--- Source records ---
AGORA2 Streptococcus mutans TCI 234: Arginine and proline metabolism
Organism: Streptococcus mutans TCI 234
23 reactions and 28 genes.

1. 5-deoxyadenosine nuclosidase
   5-Deoxyadenosine + Water -> 5-deoxyribose + Adenine  (cytosol)

2. acetylornithine transaminase, EC 2.6.1.11
   N(2)-acetyl-L-ornithine + 2-Oxoglutarate <-> 2-acetamido-5-oxopentanoate + L-glutamate  (cytosol)
   Genes: I6L88_RS05805 or KAI_RS0102960

3. glutamate 5-kinase, EC 2.7.2.11
   ATP + L-glutamate -> ADP + L-Glutamate 5-phosphate  (cytosol)
   Genes: proB or KAI_RS0101960

4. Glutamate-5-semialdehyde dehydrogenase, reversible, EC 1.2.1.41
   L-Glutamate 5-phosphate + proton + Nicotinamide adenine dinucleotide phosphate - reduced <-> L-Glutamate 5-semialdehyde + Nicotinamide adenine dinucleotide phosphate + hydrogenphosphate  (cytosol)
   Genes: KAI_RS0101965

5. ornithine transacetylase, EC 2.3.1.35
   N(2)-acetyl-L-ornithine + L-glutamate <-> N-acetyl-L-glutamate(2-) + Ornithine  (cytosol)
   Genes: KAI_RS0102950

6. acetylglutamate kinase, EC 2.7.2.8
   N-acetyl-L-glutamate(2-) + ATP -> N-acetyl-L-gamma-glutamyl phosphate(3-) + ADP  (cytosol)
   Genes: (KAI_RS0102955 or WP_002264207.1) or (WP_002264207.1 or KAI_RS0102955)

7. L-Arginine:glycine amidinotransferase
   4-Aminobutanoate + L-arginine <-> 4-Guanidinobutanoate + Ornithine  (cytosol)
   Genes: KAI_RS0102160

8. Adenosylmethionine Decarboxylase, EC 4.1.1.50
   S-Adenosyl-L-methionine + proton -> S-Adenosylmethioninamine + Carbon dioxide  (cytosol)

9. Agmantine deiminase, EC 3.5.3.12
   agmatinium(2+) + Water -> N-Carbamoylputrescine + Ammonium  (cytosol)
   Genes: WP_002262731.1 or KAI_RS0101115

10. amidase, EC 3.5.1.4
   4-Guanidinobutanamide + Water -> 4-Guanidinobutanoate + Ammonium  (cytosol)
   Genes: KAI_RS0108345

11. amidase, EC 3.5.1.4
   Water + 2-Phenylacetamide -> Ammonium + phenylacetate  (cytosol)
   Genes: KAI_RS0108345

12. amidase, EC 3.5.1.4
   Acetamide + Water -> Acetate + Ammonium  (cytosol)
   Genes: KAI_RS0108345

13. amidase, EC 3.5.1.4
   Acrylamide + Water -> acrylate + Ammonium  (cytosol)
   Genes: KAI_RS0108345

14. Carbamate kinase, EC 2.7.2.2
   ATP + Carbon dioxide + Ammonium <-> ADP + Carbamoyl phosphate + 2 proton  (cytosol)
   Genes: KAI_RS0101120 or arcC

15. N-acetylornithine carbamoyltransferase, EC 2.1.3.9
   N(2)-acetyl-L-ornithine + Carbamoyl phosphate -> N-Acetyl-L-citrulline + hydrogenphosphate  (cytosol)
   Genes: WP_002280495.1 or KAI_RS0101235

16. L-Erythro-4-Hydroxyglutamate:2-Oxoglutarate Aminotransferase, EC 2.6.1.1
   2-Oxoglutarate + erythro-4-hydroxy-L-glutamate(1-) -> 4-hydroxy-2-oxoglutarate(2-) + L-glutamate  (cytosol)
   Genes: KAI_RS0103575 or KAI_RS0102830 or WP_019319191.1 or KAI_RS0105775

17. gamma-glutamyl-gamma aminobutyric acid dehydrogenase, EC 1.2.1.-
   gamma-glutamyl-gamma-butyraldehyde + Water + Nicotinamide adenine dinucleotide phosphate <-> gamma-glutamyl-gamma aminobutyric acid + 2 proton + Nicotinamide adenine dinucleotide phosphate - reduced  (cytosol)
   Genes: WP_019319141.1 or KAI_RS0104330

18. Gamma-glutamyl-gamma aminobutyric acid dehydrogenase, NAD, EC 1.2.1.-
   gamma-glutamyl-gamma-butyraldehyde + Water + Nicotinamide adenine dinucleotide <-> gamma-glutamyl-gamma aminobutyric acid + 2 proton + Nicotinamide adenine dinucleotide - reduced  (cytosol)
   Genes: WP_019319141.1 or KAI_RS0104330

19. methylthioadenosine nucleosidase, EC 3.2.2.16
   5-Methylthioadenosine + Water -> 5-Methylthio-D-ribose + Adenine  (cytosol)
   Genes: KAI_RS0107120 and KAI_RS0107120

20. L-ProlineNADP+ 5-oxidoreductase, EC 1.5.1.2
   Nicotinamide adenine dinucleotide phosphate + L-proline <-> 1-Pyrroline-5-carboxylate + 2 proton + Nicotinamide adenine dinucleotide phosphate - reduced  (cytosol)
   Genes: KAI_RS0108515 or WP_002263447.1

21. L-ProlineNAD+ 5-Oxidoreductase, EC 1.5.1.2, 1.5.99.8
   Nicotinamide adenine dinucleotide + L-proline -> 1-Pyrroline-5-carboxylate + 2 proton + Nicotinamide adenine dinucleotide - reduced  (cytosol)
   Genes: WP_002263447.1 or KAI_RS0108515

22. Spermidine:putrescine 4-aminobutyltransferase
   Putrescine + Spermidine <-> trimethylenediaminium + Homospermidine  (cytosol)
   Genes: (WP_019319246.1 or KAI_RS0107330) or WP_029208248.1

23. Putrescine:putrescine 4-aminobutyltransferase (ammonia-forming)
   2 Putrescine <-> Homospermidine + Ammonium  (cytosol)
   Genes: WP_019319246.1 or KAI_RS0107330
---
What to do: Without leaving anything out, transcribe the records above exactly.

Result:
AGORA2 Streptococcus mutans TCI 234: Arginine and proline metabolism
Organism: Streptococcus mutans TCI 234
23 reactions and 28 genes.

1. 5-deoxyadenosine nuclosidase
   5-Deoxyadenosine + Water -> 5-deoxyribose + Adenine  (cytosol)

2. acetylornithine transaminase, EC 2.6.1.11
   N(2)-acetyl-L-ornithine + 2-Oxoglutarate <-> 2-acetamido-5-oxopentanoate + L-glutamate  (cytosol)
   Genes: I6L88_RS05805 or KAI_RS0102960

3. glutamate 5-kinase, EC 2.7.2.11
   ATP + L-glutamate -> ADP + L-Glutamate 5-phosphate  (cytosol)
   Genes: proB or KAI_RS0101960

4. Glutamate-5-semialdehyde dehydrogenase, reversible, EC 1.2.1.41
   L-Glutamate 5-phosphate + proton + Nicotinamide adenine dinucleotide phosphate - reduced <-> L-Glutamate 5-semialdehyde + Nicotinamide adenine dinucleotide phosphate + hydrogenphosphate  (cytosol)
   Genes: KAI_RS0101965

5. ornithine transacetylase, EC 2.3.1.35
   N(2)-acetyl-L-ornithine + L-glutamate <-> N-acetyl-L-glutamate(2-) + Ornithine  (cytosol)
   Genes: KAI_RS0102950

6. acetylglutamate kinase, EC 2.7.2.8
   N-acetyl-L-glutamate(2-) + ATP -> N-acetyl-L-gamma-glutamyl phosphate(3-) + ADP  (cytosol)
   Genes: (KAI_RS0102955 or WP_002264207.1) or (WP_002264207.1 or KAI_RS0102955)

7. L-Arginine:glycine amidinotransferase
   4-Aminobutanoate + L-arginine <-> 4-Guanidinobutanoate + Ornithine  (cytosol)
   Genes: KAI_RS0102160

8. Adenosylmethionine Decarboxylase, EC 4.1.1.50
   S-Adenosyl-L-methionine + proton -> S-Adenosylmethioninamine + Carbon dioxide  (cytosol)

9. Agmantine deiminase, EC 3.5.3.12
   agmatinium(2+) + Water -> N-Carbamoylputrescine + Ammonium  (cytosol)
   Genes: WP_002262731.1 or KAI_RS0101115

10. amidase, EC 3.5.1.4
   4-Guanidinobutanamide + Water -> 4-Guanidinobutanoate + Ammonium  (cytosol)
   Genes: KAI_RS0108345

11. amidase, EC 3.5.1.4
   Water + 2-Phenylacetamide -> Ammonium + phenylacetate  (cytosol)
   Genes: KAI_RS0108345

12. amidase, EC 3.5.1.4
   Acetamide + Water -> Acetate + Ammonium  (cytosol)
   Genes: KAI_RS0108345

13. amidase, EC 3.5.1.4
   Acrylamide + Water -> acrylate + Ammonium  (cytosol)
   Genes: KAI_RS0108345

14. Carbamate kinase, EC 2.7.2.2
   ATP + Carbon dioxide + Ammonium <-> ADP + Carbamoyl phosphate + 2 proton  (cytosol)
   Genes: KAI_RS0101120 or arcC

15. N-acetylornithine carbamoyltransferase, EC 2.1.3.9
   N(2)-acetyl-L-ornithine + Carbamoyl phosphate -> N-Acetyl-L-citrulline + hydrogenphosphate  (cytosol)
   Genes: WP_002280495.1 or KAI_RS0101235

16. L-Erythro-4-Hydroxyglutamate:2-Oxoglutarate Aminotransferase, EC 2.6.1.1
   2-Oxoglutarate + erythro-4-hydroxy-L-glutamate(1-) -> 4-hydroxy-2-oxoglutarate(2-) + L-glutamate  (cytosol)
   Genes: KAI_RS0103575 or KAI_RS0102830 or WP_019319191.1 or KAI_RS0105775

17. gamma-glutamyl-gamma aminobutyric acid dehydrogenase, EC 1.2.1.-
   gamma-glutamyl-gamma-butyraldehyde + Water + Nicotinamide adenine dinucleotide phosphate <-> gamma-glutamyl-gamma aminobutyric acid + 2 proton + Nicotinamide adenine dinucleotide phosphate - reduced  (cytosol)
   Genes: WP_019319141.1 or KAI_RS0104330

18. Gamma-glutamyl-gamma aminobutyric acid dehydrogenase, NAD, EC 1.2.1.-
   gamma-glutamyl-gamma-butyraldehyde + Water + Nicotinamide adenine dinucleotide <-> gamma-glutamyl-gamma aminobutyric acid + 2 proton + Nicotinamide adenine dinucleotide - reduced  (cytosol)
   Genes: WP_019319141.1 or KAI_RS0104330

19. methylthioadenosine nucleosidase, EC 3.2.2.16
   5-Methylthioadenosine + Water -> 5-Methylthio-D-ribose + Adenine  (cytosol)
   Genes: KAI_RS0107120 and KAI_RS0107120

20. L-ProlineNADP+ 5-oxidoreductase, EC 1.5.1.2
   Nicotinamide adenine dinucleotide phosphate + L-proline <-> 1-Pyrroline-5-carboxylate + 2 proton + Nicotinamide adenine dinucleotide phosphate - reduced  (cytosol)
   Genes: KAI_RS0108515 or WP_002263447.1

21. L-ProlineNAD+ 5-Oxidoreductase, EC 1.5.1.2, 1.5.99.8
   Nicotinamide adenine dinucleotide + L-proline -> 1-Pyrroline-5-carboxylate + 2 proton + Nicotinamide adenine dinucleotide - reduced  (cytosol)
   Genes: WP_002263447.1 or KAI_RS0108515

22. Spermidine:putrescine 4-aminobutyltransferase
   Putrescine + Spermidine <-> trimethylenediaminium + Homospermidine  (cytosol)
   Genes: (WP_019319246.1 or KAI_RS0107330) or WP_029208248.1

23. Putrescine:putrescine 4-aminobutyltransferase (ammonia-forming)
   2 Putrescine <-> Homospermidine + Ammonium  (cytosol)
   Genes: WP_019319246.1 or KAI_RS0107330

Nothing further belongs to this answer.